== Segment start ==

Organism: Homo sapiens
Source: Orphanet rare diseases and associated genes

Associated genes (1):
- HBB (hemoglobin subunit beta): disease-causing germline mutation(s), PMID:34567471

Disease: Sickle cell-beta plus-thalassemia
Identifier: ORPHA:695147
Parent terms: is a Sickle cell-beta-thalassemia disease
GO term: negative regulation of fat cell proliferation
Species: Macaca mulatta
Database: Gene Ontology annotations
Description: Any process that stops or decreases the rate or extent of fat cell proliferation.
Identifier: GO:0070345
Synonyms: down regulation of fat cell proliferation; down-regulation of fat cell proliferation; downregulation of fat cell proliferation; negative regulation of adipocyte proliferation; negative regulation of adipose cell proliferation
Parent terms: is a negative regulation of cell population proliferation; is a regulation of fat cell proliferation
Regulates: negatively regulates fat cell proliferation
Aspect: biological process
Evidence codes: IEA electronic annotation

Genes annotated directly (3):
- E2F1 (E2F transcription factor 1): involved in, IEA
- E2F3 (E2F transcription factor 3): involved in, IEA
- TREM2 (triggering receptor expressed on myeloid cells 2): involved in, IEA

== Segment end ==

> Problem
Reproduce the entries exactly. Every word has to stay the same.

> Answer to this exercise
Organism: Homo sapiens
Source: Orphanet rare diseases and associated genes

Associated genes (1):
- HBB (hemoglobin subunit beta): disease-causing germline mutation(s), PMID:34567471

Disease: Sickle cell-beta plus-thalassemia
Identifier: ORPHA:695147
Parent terms: is a Sickle cell-beta-thalassemia disease
GO term: negative regulation of fat cell proliferation
Species: Macaca mulatta
Database: Gene Ontology annotations
Description: Any process that stops or decreases the rate or extent of fat cell proliferation.
Identifier: GO:0070345
Synonyms: down regulation of fat cell proliferation; down-regulation of fat cell proliferation; downregulation of fat cell proliferation; negative regulation of adipocyte proliferation; negative regulation of adipose cell proliferation
Parent terms: is a negative regulation of cell population proliferation; is a regulation of fat cell proliferation
Regulates: negatively regulates fat cell proliferation
Aspect: biological process
Evidence codes: IEA electronic annotation

Genes annotated directly (3):
- E2F1 (E2F transcription factor 1): involved in, IEA
- E2F3 (E2F transcription factor 3): involved in, IEA
- TREM2 (triggering receptor expressed on myeloid cells 2): involved in, IEA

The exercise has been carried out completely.